Nevertheless, a gap could exist between the two regions so that the
offset blade could be made up of an inner discrete blade segment
and an outer discrete blade segment. These blade segments are
intended to be relatively close to each other so they approximate
the operation of the continuous offset blade. For discontinuous
blades with discrete inner and outer blades the rotational offset
angle is still preferably within the same ranges as a continuous
offset blade. Such discrete blade segments are not substantially
overlapping each other to be considered a single offset blade.
[0054] Offsetting of the inner and outer cutters allows better
flushing of the cut material away from the inner cutters and outer
cutters with limited intermixing. Intermixing in the channels can
allow sticky materials such as clay to agglomerate or ball and clog
the channels when stuck to the channel surface. By limiting the
mixing in the channel and limiting pressure, balling of the clays
is reduced.
[0055] The blade has a thickness T from the bit body as shown in
FIG. 4 and a width W as shown in FIG. 3. The blade may increase in
radial thickness T above the bit body as the blade extends away
from the longitudinal axis, but is preferably free of
discontinuities in the thickness, i.e., the blade does not have
significant gaps. In a preferred construction, blade 12 is
continuous without holes or gaps. Nevertheless, blade 12 could be
discontinuous and formed of a discrete inner blade and a discrete
outer blade or formed with holes or gaps in the blade or at the
offset shoulder between the inner and outer regions.
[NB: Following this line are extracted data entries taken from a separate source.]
KBase model GCF_000270245.1: Streptomycin biosynthesis
Organism: Microlunatus phosphovorus NM-1
6 reactions and 15 genes.
The model file names no subsystems; reactions are grouped by the subsystem or pathway that their identifiers have in BiGG, VMH, KEGG or MetaCyc.

1. dTTP:alpha-D-glucose-1-phosphate thymidylyltransferase (rxn01675_c0), EC 2.7.7.24
   Glucose-1-phosphate + TTP <-> PPi + dTDPglucose  (cytosol)
   Genes: MLP_RS10855
   KEGG R02328

2. dTDPglucose 4,6-hydro-lyase (rxn01997_c0), EC 4.2.1.46
   dTDPglucose -> H2O + dTDP-4-oxo-6-deoxy-D-glucose  (cytosol)
   Genes: MLP_RS10865
   KEGG R06513

3. dTDP-4-dehydro-6-deoxy-D-glucose 3,5-epimerase (rxn02000_c0), EC 5.1.3.13
   dTDP-4-oxo-6-deoxy-D-glucose <-> dTDP-4-oxo-L-rhamnose  (cytosol)
   Genes: MLP_RS10870
   KEGG R06514

4. dTDP-6-deoxy-L-mannose:NADP+ 4-oxidoreductase (rxn02003_c0), EC 1.1.1.133
   NADP + dTDP-rhamnose <-> NADPH + H+ + dTDP-4-oxo-L-rhamnose  (cytosol)
   Genes: MLP_RS10870
   KEGG R02777

5. 1D-myo-Inositol 3-phosphate phosphohydrolase (rxn00883_c0), EC 3.1.3.25
   H2O + Inositol 3-phosphate -> Phosphate + L-Inositol  (cytosol)
   Genes: MLP_RS06255 and MLP_RS17830
   KEGG R01187

6. myo-Inositol:NAD+ 2-oxidoreductase (rxn00879_c0), EC 1.1.1.18
   NAD + L-Inositol <-> NADH + H+ + 2-Inosose  (cytosol)
   Genes: MLP_RS22965 and MLP_RS10560 and MLP_RS13175 and MLP_RS16835 and MLP_RS13670 and MLP_RS02080 and MLP_RS13655 and MLP_RS15500 and MLP_RS12050 and MLP_RS02340
   KEGG R01183

Genes: MLP_RS10870, MLP_RS10865, MLP_RS22965, MLP_RS10560, MLP_RS13175, MLP_RS16835, MLP_RS13670, MLP_RS02080, MLP_RS13655, MLP_RS15500, MLP_RS12050, MLP_RS02340, MLP_RS10855, MLP_RS06255, MLP_RS17830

[0056] The blade can be oriented differently in the azimuthal
direction (i.e., the forward and rearward direction in relation to
bit rotation) extending away from the longitudinal axis. The
rotational offset between the inner cutters and the outer cutters
can coincide with an offset of the blade. The leading edge can jog
transversely rearward to accommodate the rotational offset between
the inner and outer cutters. This shift in the blade can increase
the strength of the blade. Blade strength is generally measured as
the amount of force required to fracture the blade applied to the
leading edge of the blade rearward. At the jog of the blade, the
material resisting the applied force on the blade may be doubled,
increasing the strength of the whole blade significantly.
[0057] Inner region 32 can overlap the outer region 34 with cutters
of the outer region following cutters of the inner region. For
effective removal of clay materials, the overlap of leading edge
cutters is limited to overlap of the outermost inner cutter and the
innermost outer cutter.
[0058] The discontinuity or jog of the blade can be sharp and
abrupt. Alternatively, the discontinuity can be a smooth
transition. The bit of FIG. 2 includes conventional blades without
rotationally offset inner and outer cutters combined with offset
blades with offset cutters. In some cases blades extend only
through an outer region 34 without extending inward to the
longitudinal axis. The bit could also be formed entirely with
offset blades.
[0059] In operation, bit 10 rotates so the cutters engage the
borehole and fail the rock to advance the borehole. Bit 10 can
include additional blades with offset cutters. The bit of FIG. 2
includes second blade 12' opposite blade 12. Blade 12' is similar
to blade 12 and includes inner cutters 16A and outer cutters 20A
with cutting faces aligned along lines 18A and 20A respectively.
Lines 18A and 20A extend radially outward from the longitudinal
axis.
[0060] In one embodiment, lines 18 and 18A are continuous without
angular discontinuities so inner cutters 16 and 16A are similarly
aligned. Lines 22 and 22A are also shown as continuous with outer
cutters 20 and 20A similarly aligned. With similar alignments, the
inner cutters are continuous through the longitudinal axis.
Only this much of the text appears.